Could you find every line in the records below that contains the word "Formamidopyrimidine" and copy it?

[Records from a data source]
************
Reductive citrate cycle (Arnon-Buchanan cycle) (module M00173, partly present):
(1) Acetyl-CoA <=> Pyruvate. 2 Reduced ferredoxin + Acetyl-CoA + CO2 + 2 H+ <=> 2 Oxidized ferredoxin + Pyruvate + CoA (R01196, EC 1.2.7.1, 1.2.7.11). Catalysed by 2-oxoglutarate/2-oxoacid ferredoxin oxidoreductase subunit alpha: oorA; 2-oxoglutarate/2-oxoacid ferredoxin oxidoreductase subunit beta: oorB; pyruvate-ferredoxin/flavodoxin oxidoreductase: por (CCC13826_1933). Alternatively: Pyruvate + CoA + Oxidized flavodoxin <=> Acetyl-CoA + CO2 + Reduced flavodoxin (R10866, EC 1.2.8.1). Catalysed by pyruvate-ferredoxin/flavodoxin oxidoreductase: por.
(2) Pyruvate <=> Phosphoenolpyruvate. Reaction R00199 or R00206. No gene of this genome is placed on this step.
(3) Phosphoenolpyruvate <=> Oxaloacetate. Reaction R00345. No gene of this genome is placed on this step.
* Alternative to steps 2-3: Pyruvate <=> Oxaloacetate. ATP + Pyruvate + HCO3- <=> ADP + Orthophosphate + Oxaloacetate (R00344, EC 6.4.1.1). Catalysed by pyruvate carboxylase subunit A: pycA (CCC13826_1812); pyruvate carboxylase subunit B: pycB (CCC13826_1508).
(4) Oxaloacetate <=> (S)-Malate. Reaction R00342 (mdh), as in step 10 of module M00009.
(5) (S)-Malate <=> Fumarate. Reaction R01082 (CCC13826_1701, CCC13826_1700), as in step 9 of module M00009.
(6) Fumarate <=> Succinate. Reaction R02164 (frdA, mfrB, mfrE, frdB, frdC), as in step 8 of module M00009.
(7) Succinate <=> Succinyl-CoA. Reaction R00405. No gene of this genome is placed on this step.
(8) Succinyl-CoA <=> 2-Oxoglutarate. Reaction R01197 (oorA, oorB, oorD, oorC), as in the alternative to steps 4-5 of module M00009.
(9) 2-Oxoglutarate <=> Isocitrate. Reaction R00267 (icd), as in step 3 of module M00010.
(10) Isocitrate <=> cis-Aconitate. Reaction R01900 (acnB), as in step 2 of module M00010.
(11) cis-Aconitate <=> Citrate. Reaction R01325 (acnB), as in step 2 of module M00010.
(12) Citrate <=> (3S)-Citryl-CoA. Reaction R01322. No gene of this genome is placed on this step.
(13) (3S)-Citryl-CoA <=> Oxaloacetate + Acetyl-CoA. Reaction R00354. No gene of this genome is placed on this step.

Tetrahydrofolate biosynthesis, GTP => THF (module M00126, partly present):
(1) GTP <=> Formamidopyrimidine nucleoside triphosphate. Reaction R00428 (folE, CCC13826_1438), as in step 1 of module M00988.
(2) Formamidopyrimidine nucleoside triphosphate <=> 2,5-Diaminopyrimidine nucleoside triphosphate. Reaction R05046 (folE, CCC13826_1438), as in step 2 of module M00988.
************
[ANSWER TO THIS EXERCISE]
(1) GTP <=> Formamidopyrimidine nucleoside triphosphate. Reaction R00428 (folE, CCC13826_1438), as in step 1 of module M00988.
(2) Formamidopyrimidine nucleoside triphosphate <=> 2,5-Diaminopyrimidine nucleoside triphosphate. Reaction R05046 (folE, CCC13826_1438), as in step 2 of module M00988.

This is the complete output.